Bundespatentgericht:
Beschluss vom 19. August 2003
Aktenzeichen: 33 W (pat) 438/02

(BPatG: Beschluss v. 19.08.2003, Az.: 33 W (pat) 438/02)

Tenor

Auf die Beschwerde der Anmelderin wird der Beschluß der Markenstelle für Klasse 7 vom 7. Oktober 2002 aufgehoben.

Gründe

I Beim Deutschen Patent- und Markenamt ist am 21. August 2001 folgende Markesiehe Abb. 1 am Endefür die Waren Reinigungsmittel; Putz-, Polier-, Fettentfernungs- und Schleifmittel; Seifen; Wasch- und Bleichmittel;

Spülmaschinen, einschließlich Geschirrspülmaschinen;

Dosiergeräte, einschl. Flüssig- und Pulverdosiergeräte, Messfühler für Erfassung der Temperatur, Feuchtigkeit, des Kalkgehalts, Schmutzgehalts, Waschmittelgehalts im Wasser;

Wasseraufbearbeitungsgeräte, nämlich Wasserenthärtungsapparate und -anlagen, Entsalzungsgeräte und -anlagen, Umkehrosmose-Anlagen, Laugenreinigerangemeldet worden.

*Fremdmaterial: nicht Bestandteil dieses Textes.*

Gene lists read by software from the paper's tables and supplementary files (Rummagene). Names were converted to human gene symbols, whatever the organism studied; row order is not kept.

Genes (76): ARL5A BIN1 BTF3L4 CAMKK1 CEP170 CLTA CTDSP1 CYP2W1 DCUN1D5 DERL2 EFNB2 EIF4G2 EYA2 FAF1 FAM219A FBXO7 GALNS GFPT1 GGACT GNB1 HABP2 HMGCS1 HNRNPAB HNRNPLL IGF2 LNX1 MAPRE2 METTL8 MRAS MT-ND5 MTFR1L MYOG NFATC3 NFU1 OSTF1 PAIP1 PARVB PAX7 PDE9A PDIA5 PDXK PEPD PFDN1 PIP4K2A PKNOX1 PLK2 PNPLA3 PRKAA1 PSMC3 RAB5A RAB6A RBM38 RSPO3 SAMD11 SAMM50 SEPTIN11 SFXN4 SLC13A4 SMS SNX9 SPI1 SUN1 SVIL TAX1BP1 TEAD1 TGFBI TJP1 TNFAIP6 TPM1 TSC22D3 USP47 WAC WSB1 XXYLT1 ZEB2 ZFAND3
Column: Table1.XLSX-Table_S4-Unnamed_2

Paper: PMC11445135
Paper: PMC8924392
Source: Rummagene, which extracts columns of genes from supplementary tables. Genes are given as human symbols even where the study used another organism, and not in the table's order.

Column: Vetworld-15-65.nxml--Groups
Caption: **Table-1**  Effect of single and repeated intravenous injection of 300 µg/kg body weight of either 50nm gold nanosphere or gold nanorods in male rabbits on comet test parameters on day 8 post-treatment. Results are reported as Mean±SD (n=5)DNA damage (%)G1G2G3G4G5G6
Genes (5): PRB3, CLIC1, BAG6, GPANK1, C6orf47
Paper: PMC9528698 (part 5 of 51)
Source: Rummagene, which extracts columns of genes from supplementary tables. Genes are given as human symbols even where the study used another organism, and not in the table's order.

Column: NIHMS1835045-supplement-Supp_table_68.csv--Signalling_Pathway
Genes (58): ADGRE5, AGT, ALCAM, APP, BTLA, CALCR, CD22, CD226, CD40, CD46, CD48, CD6, CD86, CD99, CDH5, CHAD, CHDH, CRYGC, CSPG4, EGF, EPGN, ERBB2, ESAM, F11R, FN1, GRN, IGF1, IL16, IL1A, IL6, ITGB2, KIT, L1CAM, LEP, LIFR, MPZ, NAMPT, NCAM1, NGF, NPR1, PECAM1, PROS1, PTN, PTPRC, PTPRM, RELN, RNASE2, SELL, SEMA3F, SPP1, THBS1, TIGIT, TNF, TNFRSF8, TNFSF13B, TNFSF14, VEGFA, VSIR

Column: NIHMS1835045-supplement-Supp_table_38.csv--MP_LYVE1hi_MHCII_lo_na
Genes (95): ABCA1, AFF3, AP2A2, ARHGEF10L, ATG7, AUTS2, BLVRB, CCDC141, CD36, CMKLR1, CR1, CSGALNACT1, CYTH1, DAAM2, DISC1, DNM1, DTNB, EDA, EIF4G3, ELL2, F13A1, FAM20A, FCGRT, FGF13, FHIT, GAS6, GLIS3, HS3ST2, HSF4, IL12RB2, IL2RA, ITSN1, KCNMA1, LGMN, LHFPL6, LILRB5, LIMD1, LPAR1, LYVE1, MAN1A1, MAN1C1, ME1, MGAT5, MPPED2, MRC1, MS4A4A, MTSS1, MYO5A, MYO9B, NAV2, NPL, NRP1, PDGFC, PLEK, PLEKHG5, PLPP3, PLTP, PLXND1, PMP22, RAB20, RBMS1, RCN3, RGL1, RPS6KA2, RYR1, SAT1, SCARB1, SCN9A, SELENOP, SFMBT2, SHMT1, SIGLEC1, SLC18B1, SLC22A23, SLC9A9, SLCO2B1, SNX29, SPATS2L, STAB1, STARD13, TBC1D14, TBC1D16, TIMP3, TNFAIP2, TNFRSF14, TNS3, TPCN1, TTN, TTYH3, USP36, WDFY3, WWOX, WWP1, ZDHHC14, ZMIZ1

Column: NIHMS1835045-supplement-Supp_table_38.csv--MP_LYVE1hi_MHCII_intermediate_na
Genes (91): ABCA6, ADGRE5, AGPAT4, AHNAK, AKAP13, ALOX5, ANTXR2, ANXA1, ANXA2, ARHGAP10, ARHGAP6, ASAP1, ASAP2, ATP2B4, ATXN1, C2CD5, CAMK1D, CAST, CCDC186, CD44, CLIP4, COLEC12, CORO1C, CPM, CREB5, CYSLTR2, DAAM1, DENND4C, DMXL2, DNM1, DPYSL3, DSCAML1, DST, ELF2, EMP1, ENTPD1, ESYT2, FGD4, FOXP1, FRMD4B, FRY, GAS7, HEATR5B, IQGAP2, JAZF1, KCNE1, KIF1B, KLF6, KYNU, LIMCH1, LMNA, LSAMP, MAMDC2, MARCO, MCTP1, MDFIC, MED12L, MS4A4E, NBPF19, P2RY14, PAPSS2, PDE4B, PDE4D, PDE4DIP, PDE7B, PTPRG, RBPJ, RFX2, RIN2, SAMHD1, SCN9A, SEPTIN11, SGMS2, SIPA1L1, SIRPB2, SLC8A1, SLCO3A1, SNX2, STK17B, TGFBI, TM6SF1, TPK1, TRPS1, TSC22D3, TTC7A, TUBB6, VIM, WASHC2A, WASHC2C, WDR49, ZNF609

Column: NIHMS1835045-supplement-Supp_table_38.csv--MP_LYVE1lo_MHCII_hi_na
Genes (89): ADAM28, ADGRG6, ALCAM, ANKRD44, ANKUB1, ANXA4, ARHGAP15, ARHGAP22, ARHGAP6, ATXN1, BCL2, CAMK1D, CD74, CDK14, CDK6, CIITA, CLEC7A, CREB5, CSF2RA, CYRIB, DEPTOR, DOCK10, DOCK4, DOCK8, DTNA, ELMO1, FAM177B, FMNL3, FPR1, FPR3, FRMD4A, GPR34, GPRIN3, GSN, HDAC9, HERPUD1, HLA-DPA1, HLA-DPB1, HLA-DQA1, HLA-DRA, HLA-DRB1, HLA-DRB5, IGSF21, IL13RA1, KLF6, L3MBTL4, LPAR6, LPCAT2, LYN, MAML2, MAML3, MAP3K5, MBNL1, MDFIC, MEF2A, MSR1, NCKAP5, NIBAN1, OGFRL1, PALD1, PDE3B, PICALM, PID1, PIK3R5, PLXDC2, PRKAG2, PRKCH, PSMA1, PSTPIP2, PTEN, PTPRC, PTPRE, RNF144B, ROCK1, RTN1, RUNX1, RUNX2, SIPA1L1, SLC1A3, SLC4A7, SLC8A1, SRGAP1, ST3GAL6, ST6GAL1, SYNE1, TANC2, TLR2, USP53, XYLT1
Column: mmc6.xlsx-Sheet1-Unnamed_310
Genes (5): B3GNT2 AP4B1 SMIM14 COL16A1 MDGA1

Column: mmc6.xlsx-Sheet1-Unnamed_311
Genes (5): DNASE1L3 HAPLN3 ACTN1 YWHAH RCBTB2

Column: mmc6.xlsx-Sheet1-Unnamed_313
Genes (5): HMGA1 SNX25 HIF3A STK17B KMT2B

Column: mmc6.xlsx-Sheet1-Unnamed_315
Genes (5): TGIF1 ANKDD1B CREB3L2 TNFRSF10C CYSLTR1

Column: mmc6.xlsx-Sheet1-Unnamed_316
Genes (5): SMAD7 USP42 PLCB4 BST2 TSEN54

Column: mmc6.xlsx-Sheet1-Unnamed_317
Genes (5): SLC7A11 SMARCD3 TSPAN3 KLHL13 NUPR2

Column: mmc6.xlsx-Sheet1-Unnamed_318
Genes (5): BID CCN3 DCAF7 MAP4K2 STEAP2

Column: mmc6.xlsx-Sheet1-Unnamed_320
Genes (5): TCEAL6 HACD1 PER3 STARD9 RBM44

Column: mmc6.xlsx-Sheet1-Unnamed_321
Genes (5): ILRUN SERPINI1 NBPF20 SIRPA EEF1B2

Column: mmc6.xlsx-Sheet1-Unnamed_323
Genes (5): SLC41A1 SEC31B UBR4 ZNF322 JPH4

Column: mmc6.xlsx-Sheet1-Unnamed_324
Genes (5): DNAJB5 PLSCR4 LCAT ISOC2 TRIM22

Column: mmc6.xlsx-Sheet1-Unnamed_325
Genes (5): ATP5MJ ETNK2 UBR5 RARRES1 TOMM34

Column: mmc6.xlsx-Sheet1-Unnamed_326
Genes (5): IL17RC MYO1C PRRC2C CLCN1 PPM1L

Column: mmc6.xlsx-Sheet1-Unnamed_327
Genes (5): SNRPA OSBPL6 MAGEE1 PDE4B ZNF34

Column: mmc6.xlsx-Sheet1-Unnamed_328
Genes (5): ZNF622 RAB31 POLR2C LILRB3 TIMP1

Column: mmc6.xlsx-Sheet1-Unnamed_329
Genes (5): SLC12A6 TOGARAM2 GNG11 ORC1 ME1

Column: mmc6.xlsx-Sheet1-Unnamed_330
Genes (5): LAPTM4B ADCY4 CD83 SMIM1 LY6G6C

Column: mmc6.xlsx-Sheet1-Unnamed_332
Genes (5): DIXDC1 ZNF503 WIPF3 TTLL12 FYTTD1

Column: mmc6.xlsx-Sheet1-Unnamed_333
Genes (5): ADAM28 RPL18A ARFGAP1 ENOX1 CCRL2

Column: mmc6.xlsx-Sheet1-Unnamed_334
Genes (5): SLC38A5 DOC2A TCEA3 SEMA4B FLNA

Column: mmc6.xlsx-Sheet1-Unnamed_335
Genes (5): MTERF1 TBC1D8 IL13RA1 PBXIP1 DGKE

Column: mmc6.xlsx-Sheet1-Unnamed_339
Genes (5): PXDC1 SYBU ZNF26 GTF3C3 MED13L

Column: mmc6.xlsx-Sheet1-Unnamed_341
Genes (5): PCCB ACSS3 FXYD2 HOOK1 ZNF417

Column: mmc6.xlsx-Sheet1-Unnamed_342
Genes (5): NDRG2 ADAM32 ARID4B PGGT1B SEC61B

Column: mmc6.xlsx-Sheet1-Unnamed_343
Genes (5): MRPS12 RBPMS2 LDOC1 GNG11 CD86

Column: mmc6.xlsx-Sheet1-Unnamed_346
Genes (5): HEATR5A TRPC1 CYB5D2 CENPW ECEL1

Column: mmc6.xlsx-Sheet1-Unnamed_348
Genes (5): SPATS2L IL1R1 DCTPP1 RPSA SCT

Column: mmc6.xlsx-Sheet1-Unnamed_349
Genes (5): SOCS2 RBP7 JARID2 SERINC5 MOB1A

Column: mmc6.xlsx-Sheet1-Unnamed_350
Genes (5): RAB11FIP5 ARID3B SELENON FBXW9 DDX43

Column: mmc6.xlsx-Sheet1-Unnamed_352
Genes (5): VIM RCOR1 DBNDD1 DAD1 IPO11

Column: mmc6.xlsx-Sheet1-Unnamed_356
Genes (5): RPS11 SH3TC1 DHRS7B SLX1A PSTPIP2

Column: mmc6.xlsx-Sheet1-Unnamed_361
Genes (5): TAPT1 CMTM8 HTATSF1 EIF4EBP1 NAALAD2

Column: mmc6.xlsx-Sheet1-Unnamed_362
Genes (5): TJP3 PARP8 GAL3ST4 ZCCHC12 SPI1

Column: mmc6.xlsx-Sheet1-Unnamed_363
Genes (5): ZBTB9 RPS2 TRIM11 SLC16A2 ARHGAP20

Column: mmc6.xlsx-Sheet1-Unnamed_365
Genes (5): XYLT1 CNN3 NAV1 MYCBP2 C16orf95

Column: mmc6.xlsx-Sheet1-Unnamed_366
Genes (5): DNAJB5 CYYR1 MSMO1 NNMT COPS9

Column: mmc6.xlsx-Sheet1-Unnamed_367
Genes (5): COX4I1 FUT6 PABPC1L2A TRIM46 LYAR

Column: mmc6.xlsx-Sheet1-Unnamed_368
Genes (5): TMED8 APOBEC3C LPAR6 KCTD11 CPE

Column: mmc6.xlsx-Sheet1-Unnamed_372
Genes (5): FOLH1 TARBP2 LXN BTC UHRF2

Column: mmc6.xlsx-Sheet1-Unnamed_375
Genes (5): MACO1 ELK3 GALNTL6 CD300LF RNF24

Column: mmc6.xlsx-Sheet1-Unnamed_376
Genes (5): AGK DUS2 GPR12 RTN1 RFWD3

Column: mmc6.xlsx-Sheet1-Unnamed_377
Genes (5): MPP3 TPSAB1 VWA1 NCLN MED16

Column: mmc6.xlsx-Sheet1-Unnamed_378
Genes (5): CYP2J2 CTF1 BACH2 ATP6V0B RASSF8

Column: mmc6.xlsx-Sheet1-Unnamed_379
Genes (5): ACVRL1 SHROOM4 NDUFAB1 TLR5 CENPL

Column: mmc6.xlsx-Sheet1-Unnamed_380
Genes (5): GARIN2 EVA1C GPI FMOD ZDHHC23

Column: mmc6.xlsx-Sheet1-Unnamed_381
Genes (5): PRSS23 RBM33 NFE2L1 SDR42E2 VSIR

Column: mmc6.xlsx-Sheet1-Unnamed_382
Genes (5): SNUPN TLR3 CTSC RHOB CAV2

Column: mmc6.xlsx-Sheet1-Unnamed_383
Genes (5): FAM107B CRADD PRSS16 SLC35A2 GPRC5C

Column: mmc6.xlsx-Sheet1-Unnamed_385
Genes (5): PPT2 CRABP2 VWA2 GNA12 MYO15A

Column: mmc6.xlsx-Sheet1-Unnamed_389
Genes (5): MACROH2A2 CCDC82 LTBP4 PUS7 IGFBP5

Column: mmc6.xlsx-Sheet1-Unnamed_390
Genes (5): TPBG TIMM8B FAR2 AFAP1L1 UXT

In dem amtlichen Formular wurde "Bildmarke" angekreuzt und "farbige Eintragungen mit folgenden Farben: hellblau, mittelblau, weiß".

Auf die Beanstandung der Markenstelle vom 7. November 2001 hat die Vertreterin der Anmelderin mit Schriftsatz vom 10. Dezember 2001 Stellung genommen und ausgeführt, daß eine Farbmarke, nicht eine Bildmarke, begehrt werde.

Die Markenstelle für Klasse 7 hat die Anmeldung durch Beschluß vom 7. Oktober 2002 zurückgewiesen. Sie hat ausgeführt, daß es sich um die Anmeldung einer Bildmarke handle. Die Verwendung der Farben mittelblau und hellblau zur Verpackungsgestaltung sei auf dem betroffenen Warengebiet üblich. Eine wesentliche Eigenschaft der Waren sei es, zu reinigen. Da die hier angemeldeten Farben Frische und Reinheit signalisierten, böten sie sich für die Verpackungsgestaltung von Reinigungsmitteln und Geräten an. Die angesprochenen Verkehrskreise würden daher die begehrte Marke als bloßes dekoratives Element und nicht als Hinweis auf die betriebliche Herkunft der Waren verstehen.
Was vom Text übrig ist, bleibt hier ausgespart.